__Task brief__
Nothing but the lines from the one with "2.4.99.12), encoded by WP_062219688.1." down to the one with "- ATP + Lipid" should be returned, exactly and with both ends included, from the material below.

------------------------------------

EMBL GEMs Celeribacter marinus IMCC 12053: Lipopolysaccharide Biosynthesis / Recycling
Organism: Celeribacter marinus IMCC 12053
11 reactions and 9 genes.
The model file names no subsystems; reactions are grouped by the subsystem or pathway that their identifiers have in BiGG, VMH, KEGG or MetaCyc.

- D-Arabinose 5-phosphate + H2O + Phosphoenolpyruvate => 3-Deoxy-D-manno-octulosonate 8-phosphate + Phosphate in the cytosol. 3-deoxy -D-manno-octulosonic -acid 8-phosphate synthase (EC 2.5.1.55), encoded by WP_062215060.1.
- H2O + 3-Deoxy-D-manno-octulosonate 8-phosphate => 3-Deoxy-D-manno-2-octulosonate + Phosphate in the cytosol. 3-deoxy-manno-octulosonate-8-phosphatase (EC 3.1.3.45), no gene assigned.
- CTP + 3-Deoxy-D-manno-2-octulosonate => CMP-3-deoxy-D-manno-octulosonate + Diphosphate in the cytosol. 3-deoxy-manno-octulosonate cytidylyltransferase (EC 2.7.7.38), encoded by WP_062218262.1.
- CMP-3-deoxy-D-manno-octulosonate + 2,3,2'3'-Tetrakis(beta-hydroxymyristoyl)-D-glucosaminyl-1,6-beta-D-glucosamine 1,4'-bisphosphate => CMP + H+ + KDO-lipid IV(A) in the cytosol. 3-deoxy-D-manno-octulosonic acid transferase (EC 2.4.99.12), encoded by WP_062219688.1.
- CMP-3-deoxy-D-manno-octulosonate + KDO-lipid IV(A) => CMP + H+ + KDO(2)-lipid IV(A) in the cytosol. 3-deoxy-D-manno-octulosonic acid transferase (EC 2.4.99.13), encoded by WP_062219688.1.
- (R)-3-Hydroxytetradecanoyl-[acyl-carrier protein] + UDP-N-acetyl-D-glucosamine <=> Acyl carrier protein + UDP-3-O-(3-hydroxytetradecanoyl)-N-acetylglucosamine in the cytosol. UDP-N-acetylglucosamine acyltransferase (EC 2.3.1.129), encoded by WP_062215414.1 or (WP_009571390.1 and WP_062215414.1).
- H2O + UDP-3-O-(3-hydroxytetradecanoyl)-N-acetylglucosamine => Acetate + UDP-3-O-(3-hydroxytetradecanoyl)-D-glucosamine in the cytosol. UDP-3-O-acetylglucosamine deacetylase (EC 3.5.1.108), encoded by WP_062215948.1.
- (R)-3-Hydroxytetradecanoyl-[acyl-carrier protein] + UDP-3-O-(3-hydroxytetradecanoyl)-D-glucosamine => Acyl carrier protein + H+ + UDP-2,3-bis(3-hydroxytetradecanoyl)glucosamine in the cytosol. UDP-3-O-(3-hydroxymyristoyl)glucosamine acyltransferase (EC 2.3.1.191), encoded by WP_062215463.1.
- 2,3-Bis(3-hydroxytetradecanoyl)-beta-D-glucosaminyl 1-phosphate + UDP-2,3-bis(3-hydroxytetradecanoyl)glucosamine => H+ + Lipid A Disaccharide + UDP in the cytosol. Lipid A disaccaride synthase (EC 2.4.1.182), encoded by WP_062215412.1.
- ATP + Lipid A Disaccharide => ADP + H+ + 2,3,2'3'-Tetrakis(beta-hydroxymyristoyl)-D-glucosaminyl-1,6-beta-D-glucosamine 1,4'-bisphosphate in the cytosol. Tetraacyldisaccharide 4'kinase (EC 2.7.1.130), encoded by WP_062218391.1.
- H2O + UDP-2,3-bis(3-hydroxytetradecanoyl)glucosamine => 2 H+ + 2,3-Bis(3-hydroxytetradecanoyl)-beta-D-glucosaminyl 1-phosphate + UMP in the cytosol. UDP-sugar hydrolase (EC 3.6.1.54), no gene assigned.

------------------------------------

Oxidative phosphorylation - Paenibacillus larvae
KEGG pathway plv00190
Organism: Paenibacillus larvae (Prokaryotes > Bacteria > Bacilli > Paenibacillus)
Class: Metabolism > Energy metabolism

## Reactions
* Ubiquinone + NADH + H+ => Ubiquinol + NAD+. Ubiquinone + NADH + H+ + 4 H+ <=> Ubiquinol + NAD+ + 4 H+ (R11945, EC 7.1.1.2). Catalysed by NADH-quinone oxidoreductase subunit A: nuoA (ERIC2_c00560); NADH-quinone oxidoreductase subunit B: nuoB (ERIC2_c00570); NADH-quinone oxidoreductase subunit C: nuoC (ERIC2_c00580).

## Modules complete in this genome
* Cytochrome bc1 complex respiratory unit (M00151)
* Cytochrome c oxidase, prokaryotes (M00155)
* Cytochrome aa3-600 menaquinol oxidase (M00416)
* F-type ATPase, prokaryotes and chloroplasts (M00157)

------------------------------------

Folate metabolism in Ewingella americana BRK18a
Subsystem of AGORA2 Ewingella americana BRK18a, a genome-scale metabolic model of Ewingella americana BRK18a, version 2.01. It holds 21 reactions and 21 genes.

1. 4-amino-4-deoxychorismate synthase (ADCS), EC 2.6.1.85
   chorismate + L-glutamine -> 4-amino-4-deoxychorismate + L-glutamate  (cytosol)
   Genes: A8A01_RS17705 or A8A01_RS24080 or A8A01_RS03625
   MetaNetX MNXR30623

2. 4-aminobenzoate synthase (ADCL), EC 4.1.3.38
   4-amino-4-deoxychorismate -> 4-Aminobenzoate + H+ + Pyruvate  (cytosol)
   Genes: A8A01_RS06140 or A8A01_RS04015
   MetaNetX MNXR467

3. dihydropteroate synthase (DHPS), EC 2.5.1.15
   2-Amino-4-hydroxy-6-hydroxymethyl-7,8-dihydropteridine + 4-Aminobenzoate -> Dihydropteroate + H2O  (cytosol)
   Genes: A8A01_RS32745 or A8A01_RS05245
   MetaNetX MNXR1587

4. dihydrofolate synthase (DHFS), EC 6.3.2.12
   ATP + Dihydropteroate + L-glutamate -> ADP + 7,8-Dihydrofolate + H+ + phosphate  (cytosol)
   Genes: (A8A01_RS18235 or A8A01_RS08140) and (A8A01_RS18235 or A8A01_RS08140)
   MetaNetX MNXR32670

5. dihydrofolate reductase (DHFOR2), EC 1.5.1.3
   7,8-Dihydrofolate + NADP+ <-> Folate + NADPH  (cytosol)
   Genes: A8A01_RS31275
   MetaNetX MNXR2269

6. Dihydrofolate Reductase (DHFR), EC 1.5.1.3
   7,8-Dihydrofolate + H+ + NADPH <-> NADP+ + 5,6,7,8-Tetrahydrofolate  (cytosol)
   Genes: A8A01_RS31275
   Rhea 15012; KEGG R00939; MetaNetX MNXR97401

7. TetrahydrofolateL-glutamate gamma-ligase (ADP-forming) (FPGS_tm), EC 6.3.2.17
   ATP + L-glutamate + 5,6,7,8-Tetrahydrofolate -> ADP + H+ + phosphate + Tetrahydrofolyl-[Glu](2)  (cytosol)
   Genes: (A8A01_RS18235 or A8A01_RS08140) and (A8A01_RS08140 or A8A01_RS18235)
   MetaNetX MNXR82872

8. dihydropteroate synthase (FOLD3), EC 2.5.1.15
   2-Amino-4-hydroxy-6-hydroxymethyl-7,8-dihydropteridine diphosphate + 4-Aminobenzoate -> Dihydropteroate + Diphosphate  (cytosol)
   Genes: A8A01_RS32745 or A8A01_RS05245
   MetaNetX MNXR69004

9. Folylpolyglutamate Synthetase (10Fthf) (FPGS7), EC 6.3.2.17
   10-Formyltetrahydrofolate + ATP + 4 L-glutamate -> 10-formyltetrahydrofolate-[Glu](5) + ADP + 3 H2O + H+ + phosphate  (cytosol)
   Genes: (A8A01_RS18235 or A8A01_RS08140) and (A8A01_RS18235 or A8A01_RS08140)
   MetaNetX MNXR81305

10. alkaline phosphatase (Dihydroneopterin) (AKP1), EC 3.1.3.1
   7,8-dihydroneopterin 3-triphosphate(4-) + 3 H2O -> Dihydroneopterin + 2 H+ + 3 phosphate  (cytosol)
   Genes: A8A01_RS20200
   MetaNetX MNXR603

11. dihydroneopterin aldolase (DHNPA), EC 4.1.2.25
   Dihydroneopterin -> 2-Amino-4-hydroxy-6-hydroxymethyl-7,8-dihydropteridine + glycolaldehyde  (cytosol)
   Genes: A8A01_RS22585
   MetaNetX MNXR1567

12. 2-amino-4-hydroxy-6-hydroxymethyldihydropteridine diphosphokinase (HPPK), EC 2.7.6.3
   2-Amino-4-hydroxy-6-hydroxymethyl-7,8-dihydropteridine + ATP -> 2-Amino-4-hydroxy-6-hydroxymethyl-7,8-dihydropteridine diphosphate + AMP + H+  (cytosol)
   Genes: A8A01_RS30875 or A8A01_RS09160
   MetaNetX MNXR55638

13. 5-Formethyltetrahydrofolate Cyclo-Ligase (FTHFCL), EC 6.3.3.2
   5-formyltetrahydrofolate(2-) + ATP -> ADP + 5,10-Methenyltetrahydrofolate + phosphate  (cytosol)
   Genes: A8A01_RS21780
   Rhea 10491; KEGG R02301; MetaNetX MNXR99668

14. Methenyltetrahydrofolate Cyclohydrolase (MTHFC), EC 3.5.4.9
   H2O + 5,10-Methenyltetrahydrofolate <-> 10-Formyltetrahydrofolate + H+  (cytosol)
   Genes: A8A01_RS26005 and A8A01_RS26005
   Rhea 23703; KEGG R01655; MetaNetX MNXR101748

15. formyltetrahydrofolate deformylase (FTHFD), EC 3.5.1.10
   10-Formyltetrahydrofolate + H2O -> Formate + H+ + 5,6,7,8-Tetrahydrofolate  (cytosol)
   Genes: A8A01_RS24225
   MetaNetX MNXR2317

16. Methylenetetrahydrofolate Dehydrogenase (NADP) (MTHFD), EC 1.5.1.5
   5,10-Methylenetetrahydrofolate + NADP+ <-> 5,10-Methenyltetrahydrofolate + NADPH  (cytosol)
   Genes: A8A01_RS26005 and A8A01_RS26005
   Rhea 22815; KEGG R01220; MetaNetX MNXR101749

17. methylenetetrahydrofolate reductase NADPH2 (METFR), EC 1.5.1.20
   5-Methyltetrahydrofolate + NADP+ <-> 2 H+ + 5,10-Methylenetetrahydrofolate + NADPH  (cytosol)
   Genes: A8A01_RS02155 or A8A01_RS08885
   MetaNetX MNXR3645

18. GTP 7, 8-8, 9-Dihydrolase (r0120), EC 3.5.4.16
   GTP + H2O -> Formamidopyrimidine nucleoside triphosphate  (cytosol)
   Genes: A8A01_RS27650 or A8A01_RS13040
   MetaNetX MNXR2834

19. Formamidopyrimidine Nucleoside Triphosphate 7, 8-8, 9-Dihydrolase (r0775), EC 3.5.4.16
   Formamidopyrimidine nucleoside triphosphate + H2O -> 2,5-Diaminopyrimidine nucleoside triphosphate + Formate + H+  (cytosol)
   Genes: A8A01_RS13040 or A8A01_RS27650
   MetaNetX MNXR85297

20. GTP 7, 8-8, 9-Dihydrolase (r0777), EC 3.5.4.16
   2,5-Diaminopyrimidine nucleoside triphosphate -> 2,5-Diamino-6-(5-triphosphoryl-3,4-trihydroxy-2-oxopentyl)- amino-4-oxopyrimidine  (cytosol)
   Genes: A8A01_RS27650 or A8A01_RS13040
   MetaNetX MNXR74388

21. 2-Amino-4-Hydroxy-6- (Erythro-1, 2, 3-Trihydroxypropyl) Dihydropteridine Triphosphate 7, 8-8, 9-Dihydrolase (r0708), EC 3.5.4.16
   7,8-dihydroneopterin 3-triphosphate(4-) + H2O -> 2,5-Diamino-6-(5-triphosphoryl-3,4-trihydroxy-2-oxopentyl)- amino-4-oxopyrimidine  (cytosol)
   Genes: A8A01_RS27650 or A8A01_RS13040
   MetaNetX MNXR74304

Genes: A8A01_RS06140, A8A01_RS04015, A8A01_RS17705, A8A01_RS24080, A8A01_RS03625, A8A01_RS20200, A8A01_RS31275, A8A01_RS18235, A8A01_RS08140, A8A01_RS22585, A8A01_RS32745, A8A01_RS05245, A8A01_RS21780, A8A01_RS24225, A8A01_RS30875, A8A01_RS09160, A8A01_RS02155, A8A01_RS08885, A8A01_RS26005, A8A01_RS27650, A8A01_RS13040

------------------------------------

__Exercise output__
- CMP-3-deoxy-D-manno-octulosonate + 2,3,2'3'-Tetrakis(beta-hydroxymyristoyl)-D-glucosaminyl-1,6-beta-D-glucosamine 1,4'-bisphosphate => CMP + H+ + KDO-lipid IV(A) in the cytosol. 3-deoxy-D-manno-octulosonic acid transferase (EC 2.4.99.12), encoded by WP_062219688.1.
- CMP-3-deoxy-D-manno-octulosonate + KDO-lipid IV(A) => CMP + H+ + KDO(2)-lipid IV(A) in the cytosol. 3-deoxy-D-manno-octulosonic acid transferase (EC 2.4.99.13), encoded by WP_062219688.1.
- (R)-3-Hydroxytetradecanoyl-[acyl-carrier protein] + UDP-N-acetyl-D-glucosamine <=> Acyl carrier protein + UDP-3-O-(3-hydroxytetradecanoyl)-N-acetylglucosamine in the cytosol. UDP-N-acetylglucosamine acyltransferase (EC 2.3.1.129), encoded by WP_062215414.1 or (WP_009571390.1 and WP_062215414.1).
- H2O + UDP-3-O-(3-hydroxytetradecanoyl)-N-acetylglucosamine => Acetate + UDP-3-O-(3-hydroxytetradecanoyl)-D-glucosamine in the cytosol. UDP-3-O-acetylglucosamine deacetylase (EC 3.5.1.108), encoded by WP_062215948.1.
- (R)-3-Hydroxytetradecanoyl-[acyl-carrier protein] + UDP-3-O-(3-hydroxytetradecanoyl)-D-glucosamine => Acyl carrier protein + H+ + UDP-2,3-bis(3-hydroxytetradecanoyl)glucosamine in the cytosol. UDP-3-O-(3-hydroxymyristoyl)glucosamine acyltransferase (EC 2.3.1.191), encoded by WP_062215463.1.
- 2,3-Bis(3-hydroxytetradecanoyl)-beta-D-glucosaminyl 1-phosphate + UDP-2,3-bis(3-hydroxytetradecanoyl)glucosamine => H+ + Lipid A Disaccharide + UDP in the cytosol. Lipid A disaccaride synthase (EC 2.4.1.182), encoded by WP_062215412.1.
- ATP + Lipid A Disaccharide => ADP + H+ + 2,3,2'3'-Tetrakis(beta-hydroxymyristoyl)-D-glucosaminyl-1,6-beta-D-glucosamine 1,4'-bisphosphate in the cytosol. Tetraacyldisaccharide 4'kinase (EC 2.7.1.130), encoded by WP_062218391.1.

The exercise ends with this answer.